Выбрать главу

Картинки моего детства лишены цельности. Они как бы рваные. Возможно, одна из причин — бесконечная «перемена мест».

В связи с частыми переездами семьи мне пришлось менять много школ. Это, конечно, создавало определенные трудности. Каждый раз новые учителя, разный уровень преподавания, разные требования, другой школьный коллектив. И — в общем-то, неизбежный в подобных случаях повышенный интерес к новичку.

— Вечно новенькая? А не кажется ли Вам, что это следует за Вами и во взрослой жизни? Около двух лет сопровождаю Вас с Михаилом Сергеевичем в официальных поездках и вижу, как исподволь нарастает людское, да и журналистское любопытство к Вам. Не только к Президенту — это уже привычно, — но и к Вам. Когда, избираясь на партийный съезд, он приехал на Второй Московский часовой завод, я слышал, как женщины в белых халатах, сборщицы часов, сгрудившись в цехе, спрашивали, вытягивая шеи: «А Раиса приехала?.. Где она?..» Вы уж извините, что цитирую дословно. У нас ведь, приобретая известность, женщина первым делом теряет отчество.

— И что дальше?

— Я им сказал: нет, Раиса Максимовна не приехала — это ведь встреча по сугубо партийным делам.

— Что же они?

— Были разочарованы.

— Да? А вообще и неизбежный повышенный интерес, и определенное недоверие к новичку сказывались, конечно, и на учебе, и на моем внутреннем состоянии. Все годы детства, отрочества меня сопровождала какая-то внутренняя стесненность, скованность, порой замкнутость. Ведь детский коллектив очень своеобразен.

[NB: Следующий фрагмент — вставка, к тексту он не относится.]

L-histidine biosynthesis in Deinococcus hopiensis KR-140

Class: Amino-acid biosynthesis. Proteins placed by automatic annotation (unreviewed entries).

Sub-pathway: L-histidine from 5-phospho-alpha-D-ribose 1-diphosphate
Step 1 of 9: ATP phosphoribosyltransferase (EC 2.4.2.17). Genes: hisG (SAMN00790413_01676, A0A1W1VH63)
  1-(5-phospho-beta-D-ribosyl)-ATP + diphosphate = 5-phospho-alpha-D-ribose 1-diphosphate + ATP [RHEA:18473]
Step 3 of 9: phosphoribosyl-AMP cyclohydrolase (EC 3.5.4.19); phosphoribosyl-ATP diphosphatase (EC 3.6.1.31). Genes: hisI (SAMN00790413_00516, A0A1W1V8M2)
  1-(5-phospho-beta-D-ribosyl)-5'-AMP + H2O = 1-(5-phospho-beta-D-ribosyl)-5-[(5-phospho-beta-D-ribosylamino)methylideneamino]imidazole-4-carboxamide [RHEA:20049]
  1-(5-phospho-beta-D-ribosyl)-ATP + H2O = 1-(5-phospho-beta-D-ribosyl)-5'-AMP + diphosphate + H(+) [RHEA:22828]
Step 4 of 9: 1-(5-phosphoribosyl)-5-[(5-phosphoribosylamino)methylideneamino]imidazole-4-carboxamide isomerase (EC 5.3.1.16). Genes: hisA (SAMN00790413_02859, A0A1W1VQH5)
  1-(5-phospho-beta-D-ribosyl)-5-[(5-phospho-beta-D-ribosylamino)methylideneamino]imidazole-4-carboxamide = 5-[(5-phospho-1-deoxy-D-ribulos-1-ylimino)methylamino]-1-(5-phospho-beta-D-ribosyl)imidazole-4-carboxamide [RHEA:15469]
Step 5 of 9: imidazole glycerol-phosphate synthase (EC 4.3.2.10). Genes: hisF (SAMN00790413_00517, A0A1W1V8R7)
  5-[(5-phospho-1-deoxy-D-ribulos-1-ylimino)methylamino]-1-(5-phospho-beta-D-ribosyl)imidazole-4-carboxamide + L-glutamine = D-erythro-1-(imidazol-4-yl)glycerol 3-phosphate + 5-amino-1-(5-phospho-beta-D-ribosyl)imidazole-4-carboxamide + L-glutamate + H(+) [RHEA:24793]
Step 5 of 9: imidazole glycerol-phosphate synthase (EC 4.3.2.10); glutaminase (EC 3.5.1.2). Genes: hisH (SAMN00790413_02043, A0A1W1VJN5)
  5-[(5-phospho-1-deoxy-D-ribulos-1-ylimino)methylamino]-1-(5-phospho-beta-D-ribosyl)imidazole-4-carboxamide + L-glutamine = D-erythro-1-(imidazol-4-yl)glycerol 3-phosphate + 5-amino-1-(5-phospho-beta-D-ribosyl)imidazole-4-carboxamide + L-glutamate + H(+) [RHEA:24793]
  L-glutamine + H2O = L-glutamate + NH4(+) [RHEA:15889]
Step 6 of 9: imidazoleglycerol-phosphate dehydratase (EC 4.2.1.19). Genes: hisB (SAMN00790413_02044, A0A1W1VK43)
  D-erythro-1-(imidazol-4-yl)glycerol 3-phosphate = 3-(imidazol-4-yl)-2-oxopropyl phosphate + H2O [RHEA:11040]
Step 7 of 9: histidinol-phosphate transaminase (EC 2.6.1.9). Genes: hisC (SAMN00790413_03102, A0A1W1VRZ5)
  L-histidinol phosphate + 2-oxoglutarate = 3-(imidazol-4-yl)-2-oxopropyl phosphate + L-glutamate [RHEA:23744]
Step 8 of 9: histidinol-phosphatase (EC 3.1.3.15). Genes: SAMN00790413_02449 (A0A1W1VMY7)
  L-histidinol phosphate + H2O = L-histidinol + phosphate [RHEA:14465]
Step 9 of 9: histidinol dehydrogenase (EC 1.1.1.23). Genes: hisD (SAMN00790413_01086, A0A1W1VDB4)
  L-histidinol + 2 NAD(+) + H2O = L-histidine + 2 NADH + 3 H(+) [RHEA:20641]

Not placed at a step:
Other members. Genes: hisZ (SAMN00790413_01675, A0A1W1VI76)
L-histidine biosynthesis in Terriglobus saanensis SP1PR4

Class: Amino-acid biosynthesis. Proteins placed by automatic annotation (unreviewed entries).

Sub-pathway: L-histidine from 5-phospho-alpha-D-ribose 1-diphosphate
Step 1 of 9: ATP phosphoribosyltransferase (EC 2.4.2.17). Genes: hisG (AciPR4_3062, E8V603)
  1-(5-phospho-beta-D-ribosyl)-ATP + diphosphate = 5-phospho-alpha-D-ribose 1-diphosphate + ATP [RHEA:18473]
Step 3 of 9: phosphoribosyl-AMP cyclohydrolase (EC 3.5.4.19); phosphoribosyl-ATP diphosphatase (EC 3.6.1.31). Genes: AciPR4_3061 (E8V602)
  1-(5-phospho-beta-D-ribosyl)-5'-AMP + H2O = 1-(5-phospho-beta-D-ribosyl)-5-[(5-phospho-beta-D-ribosylamino)methylideneamino]imidazole-4-carboxamide [RHEA:20049]
  1-(5-phospho-beta-D-ribosyl)-ATP + H2O = 1-(5-phospho-beta-D-ribosyl)-5'-AMP + diphosphate + H(+) [RHEA:22828]
Step 5 of 9: imidazole glycerol-phosphate synthase (EC 4.3.2.10). Genes: hisF (AciPR4_3067, E8V608)
  5-[(5-phospho-1-deoxy-D-ribulos-1-ylimino)methylamino]-1-(5-phospho-beta-D-ribosyl)imidazole-4-carboxamide + L-glutamine = D-erythro-1-(imidazol-4-yl)glycerol 3-phosphate + 5-amino-1-(5-phospho-beta-D-ribosyl)imidazole-4-carboxamide + L-glutamate + H(+) [RHEA:24793]
Step 5 of 9: imidazole glycerol-phosphate synthase (EC 4.3.2.10); glutaminase (EC 3.5.1.2). Genes: hisH (AciPR4_3066, E8V607)
  5-[(5-phospho-1-deoxy-D-ribulos-1-ylimino)methylamino]-1-(5-phospho-beta-D-ribosyl)imidazole-4-carboxamide + L-glutamine = D-erythro-1-(imidazol-4-yl)glycerol 3-phosphate + 5-amino-1-(5-phospho-beta-D-ribosyl)imidazole-4-carboxamide + L-glutamate + H(+) [RHEA:24793]
  L-glutamine + H2O = L-glutamate + NH4(+) [RHEA:15889]
Step 6 of 9: imidazoleglycerol-phosphate dehydratase (EC 4.2.1.19). Genes: hisB (AciPR4_3065, E8V606)
  D-erythro-1-(imidazol-4-yl)glycerol 3-phosphate = 3-(imidazol-4-yl)-2-oxopropyl phosphate + H2O [RHEA:11040]
Step 7 of 9: histidinol-phosphate transaminase (EC 2.6.1.9). Genes: hisC (AciPR4_3064, E8V605)
  L-histidinol phosphate + 2-oxoglutarate = 3-(imidazol-4-yl)-2-oxopropyl phosphate + L-glutamate [RHEA:23744]
Step 9 of 9: histidinol dehydrogenase (EC 1.1.1.23). Genes: hisD (AciPR4_3063, E8V604)
  L-histidinol + 2 NAD(+) + H2O = L-histidine + 2 NADH + 3 H(+) [RHEA:20641]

— Вы полностью преодолели эту стесненность?

— Не знаю. Как не знаю и того, следует ли ее преодолевать «полностью»? Но положение «вечно новенькой» одновременно формировало и контактность: я просто должна была становиться общительнее.

Школа моего детства. Это не современная школа, с ее оборудованием, обстановкой. Она совсем другая. Школы были, повторяю, разные и все же в главном — одинаковые. Грубо сколоченные парты, самодельные счетные палочки, самодельная азбука, а в годы войны и самодельные тетрадки, в основном из газетной бумаги. И даже самодельные чернила.

— Самодельные чернила?

— Да-да, из сажи… Учебник на четверых-пятерых. В годы войны — ежедневная миска жидкой похлебки на обед. Вспоминаю всех нас, тогдашних детей, одетых в фуфаечки, телогреечки, в лучшем случае — в курточки и «пальто» из домотканой или бумажной материи. Был такой материал — саржа. Первое настоящее пальто получила в подарок от отца с матерью, когда была уже студенткой университета. С каракулевым воротничком, «бостоновое», как уверяет мама. Носила я его долго. Пальто помнит вся семья. Тогда отец по облигации выиграл тысячу рублей. Конечно, в старых деньгах. И знакомые, рассказывает мама, помогли в сельпо купить его. Дефицит! Все помнят пальто — это была прямо веха в истории семьи. Даже подруги мои студенческие и те вспоминают его. Ведь все мы приехали в университет кто в чем — кто в материнском пальто, кто в чьей-то куртке. Так было.

И все-таки это была моя школа — тем, как и детство, она мне и дорога. Мои любимые преподаватели. Мои подруги. Репетировали в школьном хоре. Пели. Ставили спектакли на школьных сценах. В спектаклях вместе с нами играли учителя и директор школы. Сейчас такое уже почти невозможно. Люди и их отношения были естественнее, проще. Впрочем, может быть, мне так кажется?

Строили физкультурные пирамиды. Причем меня поднимали всегда на самый верх — наверное, как наиболее легкую. Маршировали. Собирали металлолом, макулатуру, озеленяли школьный двор, выпускали стенгазеты. Устраивали школьные вечера. Танцевали. И получали первые записочки, первые признания в любви.

Что еще в памяти от школьных лет? Помогали семьям погибших. Торжественные клятвы давали друг другу: быть верными, быть всегда вместе, помогать, не скрывать ничего друг от друга. Скрепляли клятвы «честным пионерским», «честным комсомольским». И еще смешивали капли крови, надрезая себе пальцы. Я это тоже помню.